Monez ran up front for the entire race, yet his car still had its share of bumps and bruises.

"Everybody got six months off and then tried to win it in every corner," he said.

Late Model rookie Gary Shafer Jr. of Stockton, Gary Glenn of Orangevale and Eric Humphries of Chowchilla also spun out.

SRL Wild West Shootout

Joey Zampa, #92, of Napa cruised along behind Phil Perry, #24, of Lincoln, not driving especially hard to keep up with him but wondering if he could ever pass him.

But Zampa didn't have to. Perry, after leading 54 laps of the 100-lap race, pulled into the infield during a caution period because of a carburetor problem.

His day was done, but Zampa's wasn't.
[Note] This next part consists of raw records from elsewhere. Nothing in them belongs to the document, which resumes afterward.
Organism: Utricularia gibba
Source: MapMan bin assignment (PLAZA 5.0)

Genes assigned to this bin (38):
unitig_22.g6463, unitig_26.g10351, unitig_0.g914, unitig_52.g17224, unitig_749.g14006, unitig_37.g12814, unitig_26.g9524, unitig_32.g11036, unitig_37.g12770, unitig_8.g4865, unitig_748.g8493, unitig_47.g30756, unitig_749.g14008, unitig_578.g16157, unitig_8.g2931, unitig_26.g10353, unitig_26.g10350, unitig_748.g7086, unitig_32.g11130, unitig_61.g26176, unitig_8.g3163, unitig_749.g13530, unitig_46.g18479, unitig_46.g18692, unitig_8.g3791,
unitig_748.g7085, unitig_8.g3162, unitig_25.g30568, unitig_0.g2776, unitig_46.g18503, unitig_37.g12376, unitig_749.g14007, unitig_62.g23147, unitig_37.g12813, unitig_0.g2335, unitig_37.g12973, unitig_37.g12516, unitig_736.g22581

MapMan bin: Solute transport > carrier-mediated transport > MOP superfamily > MATE family > metabolite transporter (DTX)
Identifier: 24.2.4.1.1
Parent terms: is a Solute transport > carrier-mediated transport > MOP superfamily > MATE family
Galactose metabolism in Sphingorhabdus marina DSM 22363
Subsystem of EMBL GEMs Sphingorhabdus marina DSM 22363, a genome-scale metabolic model of Sphingorhabdus marina DSM 22363. It holds 3 reactions and 1 gene.
The model file names no subsystems; reactions are grouped by the subsystem or pathway that their identifiers have in BiGG, VMH, KEGG or MetaCyc.

- H2O + Raffinose => D-Galactose + Sucrose in the cytosol. Raffinose galactohydrolase (EC 3.2.1.22), encoded by WP_074204126.1.
- H2O + Tryptophanyl-beta-D-glucuronide => D-Glucuronate + H+ + L-Tryptophan in the cytosol. Beta-glucuronidase (tryptophanyl), no gene assigned.
- L-Tryptophan + UDP-D-glucuronate <=> UDP + Tryptophanyl-beta-D-glucuronide in the cytosol. Glucuronosyltransferase (tryptophanyl), no gene assigned.
A KEGG organism pathway
Organism: Leptosomus discolor (cuckoo roller) (Eukaryotes > Animals > Birds > other Telluraves)

[Reaction sequence 1]
1) 2-Oxoglutarate + Enzyme N6-(lipoyl)lysine => [Dihydrolipoyllysine-residue succinyltransferase] S-succinyldihydrolipoyllysine. 2-Oxoglutarate + Thiamin diphosphate <=> 3-Carboxy-1-hydroxypropyl-ThPP + CO2 (R00621, EC 1.2.4.2). Catalysed by 2-oxoglutarate dehydrogenase E1 component: OGDH (104340009), OGDHL (104354826). Then: 3-Carboxy-1-hydroxypropyl-ThPP + Enzyme N6-(lipoyl)lysine <=> [Dihydrolipoyllysine-residue succinyltransferase] S-succinyldihydrolipoyllysine + Thiamin diphosphate (R03316, EC 1.2.4.2). Catalysed by 2-oxoglutarate dehydrogenase E1 component: OGDH, OGDHL. Alternatively: 2-Oxoglutarate + Enzyme N6-(lipoyl)lysine <=> [Dihydrolipoyllysine-residue succinyltransferase] S-succinyldihydrolipoyllysine + CO2 (R01700, EC 1.2.4.2). Catalysed by 2-oxoglutarate dehydrogenase E1 component: OGDH, OGDHL.
2) [Dihydrolipoyllysine-residue succinyltransferase] S-succinyldihydrolipoyllysine <=> Succinyl-CoA + Enzyme N6-(dihydrolipoyl)lysine. Succinyl-CoA + Enzyme N6-(dihydrolipoyl)lysine <=> CoA + [Dihydrolipoyllysine-residue succinyltransferase] S-succinyldihydrolipoyllysine (R02570, EC 2.3.1.61). Catalysed by 2-oxoglutarate dehydrogenase E2 component (dihydrolipoamide succinyltransferase): DLST (104340498).
3) Enzyme N6-(dihydrolipoyl)lysine <=> Enzyme N6-(lipoyl)lysine. Enzyme N6-(dihydrolipoyl)lysine + NAD+ <=> Enzyme N6-(lipoyl)lysine + NADH + H+ (R07618, EC 1.8.1.4). Catalysed by dihydrolipoyl dehydrogenase: DLD (104350220).
4) Succinyl-CoA <=> Succinate. GTP + Succinate + CoA <=> GDP + Orthophosphate + Succinyl-CoA (R00432, EC 6.2.1.4). Catalysed by succinyl-CoA synthetase alpha subunit: SUCLG1 (104353189); succinyl-CoA synthetase beta subunit: SUCLG2 (104346670), SUCLA2 (104346890). Alternatively: ITP + Succinate + CoA <=> IDP + Orthophosphate + Succinyl-CoA (R00727, EC 6.2.1.4). Catalysed by succinyl-CoA synthetase alpha subunit: SUCLG1; succinyl-CoA synthetase beta subunit: SUCLG2, SUCLA2.
5) Succinate <=> Fumarate. Quinone + Succinate <=> Hydroquinone + Fumarate (R02164, EC 1.3.5.1). Catalysed by succinate dehydrogenase (ubiquinone) flavoprotein subunit: SDHA (104340413); succinate dehydrogenase (ubiquinone) iron-sulfur subunit: SDHB (104351107); succinate dehydrogenase (ubiquinone) cytochrome b560 subunit: SDHC (104345463); succinate dehydrogenase (ubiquinone) membrane anchor subunit: SDHD (104352780).
6) Fumarate <=> (S)-Malate. (S)-Malate <=> Fumarate + H2O (R01082, EC 4.2.1.2). Catalysed by fumarate hydratase, class II: FH (104352596).
7) (S)-Malate <=> Oxaloacetate. (S)-Malate + NAD+ <=> Oxaloacetate + NADH + H+ (R00342, EC 1.1.1.37). Catalysed by malate dehydrogenase: MDH1 (104346546); malate dehydrogenase: MDH2 (104351284).

[Reaction sequence 2]
1) Pyruvate + Thiamin diphosphate => 2-(alpha-Hydroxyethyl)thiamine diphosphate. Pyruvate + Thiamin diphosphate <=> 2-(alpha-Hydroxyethyl)thiamine diphosphate + CO2 (R00014, EC 1.2.4.1). Catalysed by pyruvate dehydrogenase E1 component subunit alpha: PDHA1 (104345090); pyruvate dehydrogenase E1 component subunit beta: PDHB (104350557).
2) 2-(alpha-Hydroxyethyl)thiamine diphosphate + Enzyme N6-(lipoyl)lysine <=> [Dihydrolipoyllysine-residue acetyltransferase] S-acetyldihydrolipoyllysine + Thiamin diphosphate (R03270, EC 1.2.4.1). Catalysed by pyruvate dehydrogenase E1 component subunit alpha: PDHA1; pyruvate dehydrogenase E1 component subunit beta: PDHB.
3) [Dihydrolipoyllysine-residue acetyltransferase] S-acetyldihydrolipoyllysine <=> Acetyl-CoA + Enzyme N6-(dihydrolipoyl)lysine. Acetyl-CoA + Enzyme N6-(dihydrolipoyl)lysine <=> CoA + [Dihydrolipoyllysine-residue acetyltransferase] S-acetyldihydrolipoyllysine (R02569, EC 2.3.1.12). Catalysed by pyruvate dehydrogenase E2 component (dihydrolipoyllysine-residue acetyltransferase): DLAT (104340530).
  Alternative to steps 1-3: Pyruvate => Acetyl-CoA. Pyruvate + CoA + NAD+ <=> Acetyl-CoA + CO2 + NADH + H+ (R00209, EC 1.2.1.104). Catalysed by pyruvate dehydrogenase E1 component subunit alpha: PDHA1; pyruvate dehydrogenase E1 component subunit beta: PDHB; dihydrolipoyl dehydrogenase: DLD; pyruvate dehydrogenase E2 component (dihydrolipoyllysine-residue acetyltransferase): DLAT.
4) Enzyme N6-(dihydrolipoyl)lysine <=> Enzyme N6-(lipoyl)lysine. Reaction R07618 (DLD), as in step 3 of reaction sequence 1.

[Reaction sequence 3]
1) Acetyl-CoA + Oxaloacetate <=> Citrate. Reaction R00351. No gene of this genome is placed on this step.
2) Citrate <=> Isocitrate. Citrate <=> cis-Aconitate + H2O (R01325, EC 4.2.1.3). Catalysed by aconitate hydratase: ACO2 (104348883), ACO1 (104344211). Then: Isocitrate <=> cis-Aconitate + H2O (R01900, EC 4.2.1.3). Catalysed by aconitate hydratase: ACO2, ACO1. Alternatively: Citrate <=> Isocitrate (R01324, EC 4.2.1.3). Catalysed by aconitate hydratase: ACO2, ACO1.
3) Isocitrate => 2-Oxoglutarate. Isocitrate + NADP+ <=> Oxalosuccinate + NADPH + H+ (R01899, EC 1.1.1.42). Catalysed by isocitrate dehydrogenase: IDH1 (104345801). Then: Oxalosuccinate <=> 2-Oxoglutarate + CO2 (R00268, EC 1.1.1.42). Catalysed by isocitrate dehydrogenase: IDH1. Alternatively: Isocitrate + NADP+ <=> 2-Oxoglutarate + CO2 + NADPH + H+ (R00267, EC 1.1.1.42). Catalysed by isocitrate dehydrogenase: IDH1. Alternatively: Isocitrate + NAD+ <=> 2-Oxoglutarate + CO2 + NADH + H+ (R00709, EC 1.1.1.41). Catalysed by isocitrate dehydrogenase (NAD+): IDH3A (104354653).
4) 2-Oxoglutarate + Enzyme N6-(lipoyl)lysine => [Dihydrolipoyllysine-residue succinyltransferase] S-succinyldihydrolipoyllysine. Reaction R00621 (OGDH, OGDHL), as in step 1 of reaction sequence 1. Then: Reaction R03316 (OGDH, OGDHL), as in step 1 of reaction sequence 1. Alternatively: Reaction R01700 (OGDH, OGDHL), as in step 1 of reaction sequence 1.
5) [Dihydrolipoyllysine-residue succinyltransferase] S-succinyldihydrolipoyllysine <=> Succinyl-CoA + Enzyme N6-(dihydrolipoyl)lysine. Reaction R02570 (DLST), as in step 2 of reaction sequence 1.
6) Enzyme N6-(dihydrolipoyl)lysine <=> Enzyme N6-(lipoyl)lysine. Reaction R07618 (DLD), as in step 3 of reaction sequence 1.
7) Succinyl-CoA <=> Succinate. Reaction R00432 (SUCLG1, SUCLG2, SUCLA2), as in step 4 of reaction sequence 1. Alternatively: Reaction R00727 (SUCLG1, SUCLG2, SUCLA2), as in step 4 of reaction sequence 1.
8) Succinate <=> Fumarate. Reaction R02164 (SDHA, SDHB, SDHC, SDHD), as in step 5 of reaction sequence 1.
9) Fumarate <=> (S)-Malate. Reaction R01082 (FH), as in step 6 of reaction sequence 1.
10) (S)-Malate <=> Oxaloacetate. Reaction R00342 (MDH1, MDH2), as in step 7 of reaction sequence 1.

[Further reactions]
  Acetyl-CoA + Oxaloacetate <=> Citrate. ATP + Citrate + CoA <=> ADP + Orthophosphate + Acetyl-CoA + Oxaloacetate (R00352, EC 2.3.3.8). Catalysed by ATP citrate (pro-S)-lyase: ACLY (104340409).
  Oxaloacetate => Phosphoenolpyruvate. GTP + Oxaloacetate <=> GDP + Phosphoenolpyruvate + CO2 (R00431, EC 4.1.1.32). Catalysed by phosphoenolpyruvate carboxykinase (GTP): PCK1 (104349354).
  Oxaloacetate => Phosphoenolpyruvate. ITP + Oxaloacetate <=> IDP + Phosphoenolpyruvate + CO2 (R00726, EC 4.1.1.32). Catalysed by phosphoenolpyruvate carboxykinase (GTP): PCK1.

[Other genes on the map]
  PDHX (104343736): pyruvate dehydrogenase protein X component, mitochondrial [K13997]

This pathway is Citrate cycle (TCA cycle) - Leptosomus discolor (cuckoo roller).
KEGG pathway ldi00020
Class: Metabolism > Carbohydrate metabolism

[Modules complete in this genome]
  Citrate cycle, second carbon oxidation, 2-oxoglutarate => oxaloacetate (M00011)
  Gluconeogenesis, oxaloacetate => fructose-6P (M00003)
  Pyruvate oxidation, pyruvate => acetyl-CoA (M00307)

Zampa inherited the lead and never gave it up in winning the second race in the series.

Zampa dedicated the victory to his father and former crew chief Ron, who passed away in April 2003.

"This one is definitely special. This one's for him," Zampa said. "We worked real hard to get back to where he was (with the car)."

Defending series champion Ron Strmiska Jr. of Manteca was second, Jeff Anthony of Livermore third, Rick Ruzbarsky of Tracy fourth and Ryan Foster of Anderson fifth.

Strmiska fought off Anthony's challenge for several laps before pulling away, but he couldn't catch Zampa.

"His car was a lot better than we were. We were just too tight," Strmiska said. "We can't complain about second."

BCRA Midget

Seven-time BCRA champion Floyd Alvis, #18, of San Carlos led from green flag to checkered flag in the 30-lap feature.

Alvis, 69, didn't qualify well -- his 14.089-second lap was 14th out of 25 drivers and nearly a half-second behind pace-setter John Sarale of Stockton -- but he controlled the race until Thomas Meseraull, #69,, #32, of San Jose made a challenge in the final three laps. The two bumped tires in one side-by-side battle, but Alvis hung on to win. Sarale finished third in the main.

Meseraull won a race Saturday night at Irwindale.